Ambrosi Thomas H, Taheri Sahar, Chen Kun, Sinha Rahul, Wang Yuting, Hunt Ethan J, Goodnough L Henry, Murphy Matthew P, Steininger Holly M, Hoover Malachia Y, Felix Franco, Weldon Kelly C, Koepke Lauren S, Sokol Jan, Liu Daniel Dan, Zhao Liming, Conley Stephanie D, Lu Wan-Jin, Morri Maurizio, Neff Norma F, Van Rysselberghe Noelle L, Wheeler Erika E, Wang Yongheng, Leach J Kent, Saiz Augustine, Wang Aijun, Yang George P, Goodman Stuart, Bishop Julius A, Gardner Michael J, Wan Derrick C, Weissman Irving L, Longaker Michael T, Sahoo Debashis, Chan Charles K F
Department of Orthopaedic Surgery, UC Davis Health, Sacramento, CA 95817, USA; Institute for Stem Cell Biology and Regenerative Medicine, Stanford University School of Medicine, Stanford, CA 94305, USA; Department of Surgery, Stanford University School of Medicine, Stanford, CA 94305, USA.
Department of Computer Science and Engineering, Jacob's School of Engineering, University of California, San Diego, La Jolla, CA 92093, USA.
Cell Stem Cell. 2025 May 1;32(5):811-823.e11. doi: 10.1016/j.stem.2025.02.013. Epub 2025 Mar 20.
The skeleton is one of the most structurally and compositionally diverse organ systems in the human body, depending on unique cellular dynamisms. Here, we integrate prospective isolation of human skeletal stem cells (hSSCs; CD45CD235aTIE2CD31CD146PDPNCD73CD164) from ten skeletal sites with functional assays and single-cell RNA sequencing (scRNA-seq) analysis to identify chondrogenic, osteogenic, stromal, and fibrogenic subtypes of hSSCs during development and their linkage to skeletal phenotypes. We map the distinct composition of hSSC subtypes across multiple skeletal sites and demonstrate their unique in vivo clonal dynamics. We find that age-related changes in bone formation and regeneration disorders stem from a pathological fibroblastic shift in the hSSC pool. Utilizing a Boolean algorithm, we uncover gene regulatory networks that dictate differences in the ability of hSSCs to generate specific skeletal tissues.

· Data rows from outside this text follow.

EIF5A hypusination in Lachancea mirantina

Class: Protein modification. Proteins placed by automatic annotation (unreviewed entries).

Member: deoxyhypusine monooxygenase (EC 1.14.99.29). Genes: LIA1 (LAMI_0G02960G, A0A1G4K7Y0)
  [eIF5A protein]-deoxyhypusine + AH2 + O2 = [eIF5A protein]-hypusine + A + H2O [RHEA:14101]
LOC103847552, LOC103847555, LOC103847558, LOC103847564, LOC103847575, LOC103847576, LOC103847578, LOC103847581, LOC103847586, LOC103847595, LOC103847659, LOC103847662, LOC103847670, LOC103847690, LOC103847697, LOC103847716, LOC103847735, LOC103847749, LOC103847750, LOC103847761, LOC103847769, LOC103847800, LOC103847817, LOC103847839, LOC103847841,
LOC103847861, LOC103847906, LOC103847914, LOC103847916, LOC103847922, LOC103847962, LOC103847968, LOC103847980, LOC103848014, LOC103848033, LOC103848039, LOC103848046, LOC103848055, LOC103848069, LOC103848072, LOC103848074, LOC103848094, LOC103848096, LOC103848114, LOC103848142, LOC103848166, LOC103848180, LOC103848195, LOC103848204, LOC103848208,
LOC103848213, LOC103848227, LOC103848231, LOC103848234, LOC103848242, LOC103848245, LOC103848273, LOC103848278, LOC103848295, LOC103848354, LOC103848386, LOC103848397, LOC103848405, LOC103848425, LOC103848447, LOC103848448, LOC103848455, LOC103848458, LOC103848477, LOC103848486, LOC103848501, LOC103848504, LOC103848511, LOC103848523, LOC103848533,
LOC103848535, LOC103848544, LOC103848546, LOC103848579, LOC103848585, LOC103848593, LOC103848610, LOC103848616, LOC103848617, LOC103848631, LOC103848634, LOC103848635, LOC103848638, LOC103848671, LOC103848673, LOC103848680, LOC103848699, LOC103848701, LOC103848731, LOC103848748, LOC103848765, LOC103848773, LOC103848777, LOC103848806, LOC103848816,
LOC103848837, LOC103848840, LOC103848861, LOC103848862, LOC103848870, LOC103848880, LOC103848884, LOC103848893, LOC103848914, LOC103848933, LOC103848947, LOC103848993, LOC103849000, LOC103849040, LOC103849064, LOC103849071, LOC103849100, LOC103849110, LOC103849143, LOC103849146, LOC103849148, LOC103849149, LOC103849153, LOC103849178, LOC103849196,
LOC103849197, LOC103849206, LOC103849211, LOC103849227, LOC103849243, LOC103849253, LOC103849269, LOC103849290, LOC103849310, LOC103849359, LOC103849383, LOC103849416, LOC103849417, LOC103849421, LOC103849459, LOC103849467, LOC103849473, LOC103849475, LOC103849481, LOC103849485, LOC103849498, LOC103849537, LOC103849584, LOC103849596, LOC103849598,
LOC103849612, LOC103849634, LOC103849635, LOC103849639, LOC103849640, LOC103849673, LOC103849690, LOC103849696, LOC103849710, LOC103849728, LOC103849753, LOC103849759, LOC103849767, LOC103849768, LOC103849775, LOC103849809, LOC103849811, LOC103849823, LOC103849824, LOC103849829, LOC103849830, LOC103849859, LOC103849863, LOC103849864, LOC103849901,
LOC103849912, LOC103849936, LOC103849952, LOC103850000, LOC103850029, LOC103850040, LOC103850073, LOC103850074, LOC103850076, LOC103850096, LOC103850098, LOC103850105, LOC103850130, LOC103850158, LOC103850178, LOC103850180, LOC103850183, LOC103850185, LOC103850226, LOC103850233, LOC103850236, LOC103850272, LOC103850296, LOC103850299, LOC103850308,
Organism: Tripterygium wilfordii
Source: MapMan bin assignment (PLAZA 5.0)

Cytosolic glucanotransferase (1):
TWI74G0513

Cytosolic alpha-glucan phosphorylase (1):
TWI31G1416

MapMan bin: Carbohydrate metabolism > starch metabolism > degradation > maltose metabolism
Identifier: 3.2.3.5
Parent terms: is a Carbohydrate metabolism > starch metabolism > degradation
Child terms with annotated genes: Carbohydrate metabolism > starch metabolism > degradation > maltose metabolism > cytosolic glucanotransferase (DPE2) (1); Carbohydrate metabolism > starch metabolism > degradation > maltose metabolism > cytosolic alpha-glucan phosphorylase (1)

Importantly, hSSC lineage dynamics are pharmacologically malleable, providing a new strategy to treat aberrant hSSC diversity central to aging and skeletal maladies.

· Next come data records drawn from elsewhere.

A KEGG organism pathway
Organism: Nonomuraea coxensis (Prokaryotes > Bacteria > Actinomycetota > Nonomuraea)

Reaction sequence 1
Step 1: D-Glucose 1-phosphate => dTDP-glucose. dTTP + D-Glucose 1-phosphate <=> Diphosphate + dTDP-glucose (R02328, EC 2.7.7.24). Catalysed by glucose-1-phosphate thymidylyltransferase: rmlA1 (Nocox_02325), rmlA2 (Nocox_25480).
Step 2: dTDP-glucose => dTDP-4-oxo-6-deoxy-D-glucose. dTDP-glucose <=> dTDP-4-oxo-6-deoxy-D-glucose + H2O (R06513, EC 4.2.1.46). Catalysed by dTDP-glucose 4,6-dehydratase: strE (Nocox_02330), Nocox_26280.
Step 3: dTDP-4-oxo-6-deoxy-D-glucose <=> dTDP-4-dehydro-beta-L-rhamnose (R06514, EC 5.1.3.13). Catalysed by dTDP-4-dehydrorhamnose 3,5-epimerase: strM (Nocox_02340), rmlC (Nocox_02410).
Step 4: dTDP-4-dehydro-beta-L-rhamnose => dTDP-L-rhamnose. dTDP-L-rhamnose + NADP+ <=> dTDP-4-dehydro-beta-L-rhamnose + NADPH + H+ (R02777, EC 1.1.1.133). Catalysed by dTDP-4-dehydrorhamnose reductase: strL (Nocox_02335), rmlD (Nocox_23600).

Reaction sequence 2
Step 1: dTDP-4-oxo-6-deoxy-D-glucose => dTDP-3,4-dioxo-2,6-dideoxy-D-glucose. dTDP-4-oxo-6-deoxy-D-glucose <=> dTDP-3,4-dioxo-2,6-dideoxy-D-glucose + H2O (R05518, EC 4.2.1.159). Catalysed by dTDP-4-dehydro-6-deoxy-alpha-D-glucopyranose 2,3-dehydratase: Nocox_25610.
Step 2: dTDP-3,4-dioxo-2,6-dideoxy-D-glucose => dTDP-3-amino-2,3,6-trideoxy-4-keto-D-glucose. dTDP-3,4-dioxo-2,6-dideoxy-D-glucose + L-Glutamate <=> dTDP-3-amino-2,3,6-trideoxy-4-keto-D-glucose + 2-Oxoglutarate (R06631, EC 2.6.1.-). Catalysed by dTDP-3-amino-2,3,6-trideoxy-4-keto-D-glucose/dTDP-3-amino-3,4,6-trideoxy-alpha-D-glucose/dTDP-2,6-dideoxy-D-kanosamine transaminase: fdtB (Nocox_25585).
Step 3: dTDP-3-amino-2,3,6-trideoxy-4-keto-D-glucose => dTDP-3-N,N-dimethylamino-2,3,6-trideoxy-4-keto-D-glucose. Reaction R11045. No gene of this genome is placed on this step.
Step 4: dTDP-3-N,N-dimethylamino-2,3,6-trideoxy-4-keto-D-glucose <=> dTDP-3-N,N-dimethylamino-4-oxo-2,3,6-trideoxy-L-allose (R11046, EC 5.1.3.-). Catalysed by 5-epimerase: novW (Nocox_25595).
Step 5: dTDP-3-N,N-dimethylamino-4-oxo-2,3,6-trideoxy-L-allose => dTDP-L-megosamine. Reaction R11047. No gene of this genome is placed on this step.

Further reactions
  dTDP-3-methyl-4-oxo-2,6-dideoxy-D-glucose <=> dTDP-3-methyl-4-oxo-2,6-dideoxy-L-allose (R08934, EC 5.1.3.-). Catalysed by 5-epimerase: novW.
  dTDP-4-oxo-2,6-dideoxy-D-allose <=> dTDP-4-oxo-2,6-dideoxy-L-mannose (R06433, EC 5.1.3.-). Catalysed by 5-epimerase: novW.
  dTDP-3-oxo-4,6-dideoxy-D-glucose => dTDP-3-amino-3,4,6-trideoxy-D-glucose. dTDP-3-oxo-4,6-dideoxy-D-glucose + L-Glutamate <=> dTDP-3-amino-3,4,6-trideoxy-D-glucose + 2-Oxoglutarate (R06426, EC 2.6.1.106). Catalysed by dTDP-3-amino-2,3,6-trideoxy-4-keto-D-glucose/dTDP-3-amino-3,4,6-trideoxy-alpha-D-glucose/dTDP-2,6-dideoxy-D-kanosamine transaminase: fdtB.
  dTDP-3-oxo-2,6-dideoxy-D-glucose <=> dTDP-2,6-dideoxy-D-kanosamine (R08928). Catalysed by dTDP-3-amino-2,3,6-trideoxy-4-keto-D-glucose/dTDP-3-amino-3,4,6-trideoxy-alpha-D-glucose/dTDP-2,6-dideoxy-D-kanosamine transaminase: fdtB.
  dTDP-6-deoxy-beta-L-talose <=> dTDP-L-rhamnose (R10279, EC 5.1.3.25). Catalysed by dTDP-L-rhamnose 4-epimerase: wbiB (Nocox_16445).

The pathway described above: Polyketide sugar unit biosynthesis - Nonomuraea coxensis
KEGG pathway ncx00523
Class: Metabolism > Metabolism of terpenoids and polyketides

Modules complete in this genome
  dTDP-L-Rha biosynthesis, Glc-1P => dTDP-L-Rha (M00793)
Pathway: RNA degradation - Pseudochaenichthys georgianus (South Georgia icefish)
KEGG pathway pgeo03018
Organism: Pseudochaenichthys georgianus (South Georgia icefish) (Eukaryotes > Animals > Fishes > other Teleostei)
Class: Genetic Information Processing > Folding, sorting and degradation

The correct processing, quality control and turnover of cellular RNA molecules are critical to many aspects in the expression of genetic information. In eukaryotes, two major pathways of mRNA decay exist and both pathways are initiated by poly(A) shortening of the mRNA. In the 5' to 3' pathway, this is followed by decapping which then permits the 5' to 3' exonucleolytic degradation of transcripts. In the 3' to 5' pathway, the exosome, a large multisubunit complex, plays a key role. The exosome exists in archaeal cells, too. In bacteria, endoribonuclease E, a key enzyme involved in RNA decay and processing, organizes a protein complex called degradosome. RNase E or R interacts with the phosphate-dependent exoribonuclease polynucleotide phosphorylase, DEAD-box helicases, and additional factors in the RNA-degrading complex.

Interactions and regulation (reference wiring, genes placed by orthology)
Key: -> activation, -| inhibition, => induced expression, =| repressed expression, --- binding, -+- dissociation, ..> indirect effect, -/- lost interaction, ... state change.
pan2 --- pan3
pabpc1l group (pabpc1l, pabpc1b, pabpc1a, pabpc4) --- 117451453 [TOB]
pabpc1l group -> pan3 (binding/association)
pabpc1l group -> cnot7/cnot8

Genes
117449713: ATP-dependent 6-phosphofructokinase, muscle type-like [K00850; EC 2.7.1.11]
117461755: ATP-dependent 6-phosphofructokinase, platelet type-like isoform X1 [K00850; EC 2.7.1.11]
pfkpa (117465612): ATP-dependent 6-phosphofructokinase, platelet type isoform X1 [K00850; EC 2.7.1.11]
pfkla (117467015): ATP-dependent 6-phosphofructokinase, liver type [K00850; EC 2.7.1.11]
pnpt1 (117460041): polyribonucleotide nucleotidyltransferase [K00962; EC 2.7.7.8]
parn (117449682): poly(A)-specific ribonuclease [K01148; EC 3.1.13.4]
eno1b (117446542): enolase 1b, (alpha) [K01689; EC 4.2.1.11]
eno1a (117449630): enolase 1a, (alpha) isoform X1 [K01689; EC 4.2.1.11]
eno2 (117455229): gamma-enolase [K01689; EC 4.2.1.11]
117461563: gamma-enolase-like [K01689; EC 4.2.1.11]
tent4b (117441175): non-canonical poly(A) RNA polymerase PAPD5/7 [K03514; EC 2.7.7.19]
tent4a (117455512): non-canonical poly(A) RNA polymerase PAPD5/7 [K03514; EC 2.7.7.19]
117461448: non-canonical poly(A) RNA polymerase PAPD5/7 [K03514; EC 2.7.7.19]
exosc9 (117442472): exosome complex component RRP45 [K03678]
exosc2 (117456205): exosome complex component RRP4 [K03679]
hspa9 (117454445): stress-70 protein, mitochondrial [K04043]
hspd1 (117466215): 60 kDa heat shock protein, mitochondrial [K04077; EC 5.6.1.7]
exosc1 (117461339): exosome complex component CSL4 [K07573]
cnot4b (117439125): CCR4-NOT transcription complex subunit 4 [K10643; EC 2.3.2.27]
cnot4a (117448072): CCR4-NOT transcription complex subunit 4 [K10643; EC 2.3.2.27]
exosc4 (117462096): exosome complex component RRP41 [K11600]
pan2 (117449503): PAB-dependent poly(A)-specific ribonuclease subunit 2 [K12571; EC 3.1.13.4]
pan3 (117465574): PAB-dependent poly(A)-specific ribonuclease subunit 3 [K12572]
117454871: CCR4-NOT transcription complex subunit 3 [K12580]
cnot3a (117460416): CCR4-NOT transcription complex subunit 3 [K12580]
cnot7 (117454054): CCR4-NOT transcription complex subunit 7/8 [K12581]
cnot8 (117458374): CCR4-NOT transcription complex subunit 7/8 [K12581]
dcps (117454069): m7GpppX diphosphatase [K12584; EC 3.6.1.59]
dis3 (117459800): exosome complex exonuclease DIS3/RRP44 [K12585; EC 3.1.13.-]
exosc8 (117458520): exosome complex component RRP43 [K12586]
exosc6 (117448186): exosome complex component MTR3 [K12587]
exosc7 (117455243): exosome complex component RRP42 [K12589]
exosc5 (117457903): exosome complex component RRP46 [K12590]
exosc10 (117449924): exosome complex exonuclease RRP6 [K12591; EC 3.1.13.-]
c1d (117459781): exosome complex protein LRP1 [K12592]
mphosph6 (117444907): M-phase phosphoprotein 6, animal type [K12593]
zcchc7 (117445321): protein AIR1/2 [K12597]
117453869: protein AIR1/2 [K12597]
117443634: ATP-dependent RNA helicase DOB1 [K12598; EC 5.6.2.6]
skic2 (117455575): antiviral helicase SKI2 [K12599; EC 5.6.2.6]
skic3 (117452632): superkiller protein 3 [K12600]
skic8 (117440798): WD repeat-containing protein 61 [K12602]
cnot1 (117448393): CCR4-NOT transcription complex subunit 1 [K12604]
117442120: CCR4-NOT transcription complex subunit 2 [K12605]
cnot2 (117448224): CCR4-NOT transcription complex subunit 2 [K12605]
cnot9 (117466562): CCR4-NOT transcription complex subunit 9 [K12606]
cnot10 (117460504): CCR4-NOT transcription complex subunit 10 [K12607]
dcp1a (117449771): LOW QUALITY PROTEIN: mRNA-decapping enzyme 1A [K12610; EC 3.-.-.-]
dcp1b (117468452): mRNA-decapping enzyme 1B [K12611; EC 3.-.-.-]
117445127: mRNA-decapping enzyme subunit 2 [K12613; EC 3.6.1.62]
dcp2 (117456436): mRNA-decapping enzyme subunit 2 [K12613; EC 3.6.1.62]
117454817: probable ATP-dependent RNA helicase ddx6 [K12614; EC 5.6.2.7]
ddx6 (117456926): probable ATP-dependent RNA helicase ddx6 [K12614; EC 5.6.2.7]
ddx61 (117460313): probable ATP-dependent RNA helicase ddx6 [K12614; EC 5.6.2.7]
edc3 (117448441): enhancer of mRNA-decapping protein 3 [K12615]
edc4 (117447868): enhancer of mRNA-decapping protein 4 [K12616]
patl1 (117441942): DNA topoisomerase 2-associated protein PAT1 [K12617]
xrn1 (117462126): LOW QUALITY PROTEIN: 5'-3' exoribonuclease 1 [K12618; EC 3.1.13.-]
xrn2 (117441556): 5'-3' exoribonuclease 2 [K12619; EC 3.1.13.-]
lsm1 (117451910): U6 snRNA-associated Sm-like protein LSm1 [K12620]
lsm2 (117445143): U6 snRNA-associated Sm-like protein LSm2 [K12621]
lsm3 (117446505): U6 snRNA-associated Sm-like protein LSm3 [K12622]
lsm4 (117445399): U6 snRNA-associated Sm-like protein LSm4 [K12623]
lsm5 (117466107): U6 snRNA-associated Sm-like protein LSm5 [K12624]
lsm6 (117453824): U6 snRNA-associated Sm-like protein LSm6 [K12625]
117445637: U6 snRNA-associated Sm-like protein LSm7 [K12626]
117445729: U6 snRNA-associated Sm-like protein LSm7 [K12626]
lsm8 (117442904): U6 snRNA-associated Sm-like protein LSm8 [K12627]
pabpc1l (117450011): polyadenylate-binding protein [K13126]
pabpc1b (117454994): polyadenylate-binding protein [K13126]
pabpc1a (117461059): polyadenylate-binding protein [K13126]
pabpc4 (117468123): polyadenylate-binding protein [K13126]
dhx36 (117457124): ATP-dependent RNA helicase DHX36 [K14442; EC 5.6.2.6]
117451453: protein Tob2 [K14443]
117449715: U8 snoRNA-decapping enzyme [K16855; EC 3.6.1.62, 3.6.1.64]
dis3l (117466968): DIS3-like exonuclease 1 [K18681; EC 3.1.13.-]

骨骼是人体中结构和组成最为多样的器官系统之一,这取决于独特的细胞动态变化。在此,我们将从十个骨骼部位对人类骨骼干细胞(hSSCs;CD45CD235aTIE2CD31CD146PDPNCD73CD164)进行前瞻性分离,与功能分析和单细胞RNA测序(scRNA-seq)分析相结合,以确定发育过程中hSSCs的软骨生成、成骨、基质和纤维生成亚型,以及它们与骨骼表型的联系。我们绘制了多个骨骼部位hSSC亚型的不同组成,并展示了它们在体内独特的克隆动态。我们发现,骨形成和再生障碍中与年龄相关的变化源于hSSC库中的病理性成纤维细胞转变。利用布尔算法,我们揭示了决定hSSCs生成特定骨骼组织能力差异的基因调控网络。重要的是,hSSC谱系动态在药理学上具有可塑性,这为治疗衰老和骨骼疾病中核心的异常hSSC多样性提供了一种新策略。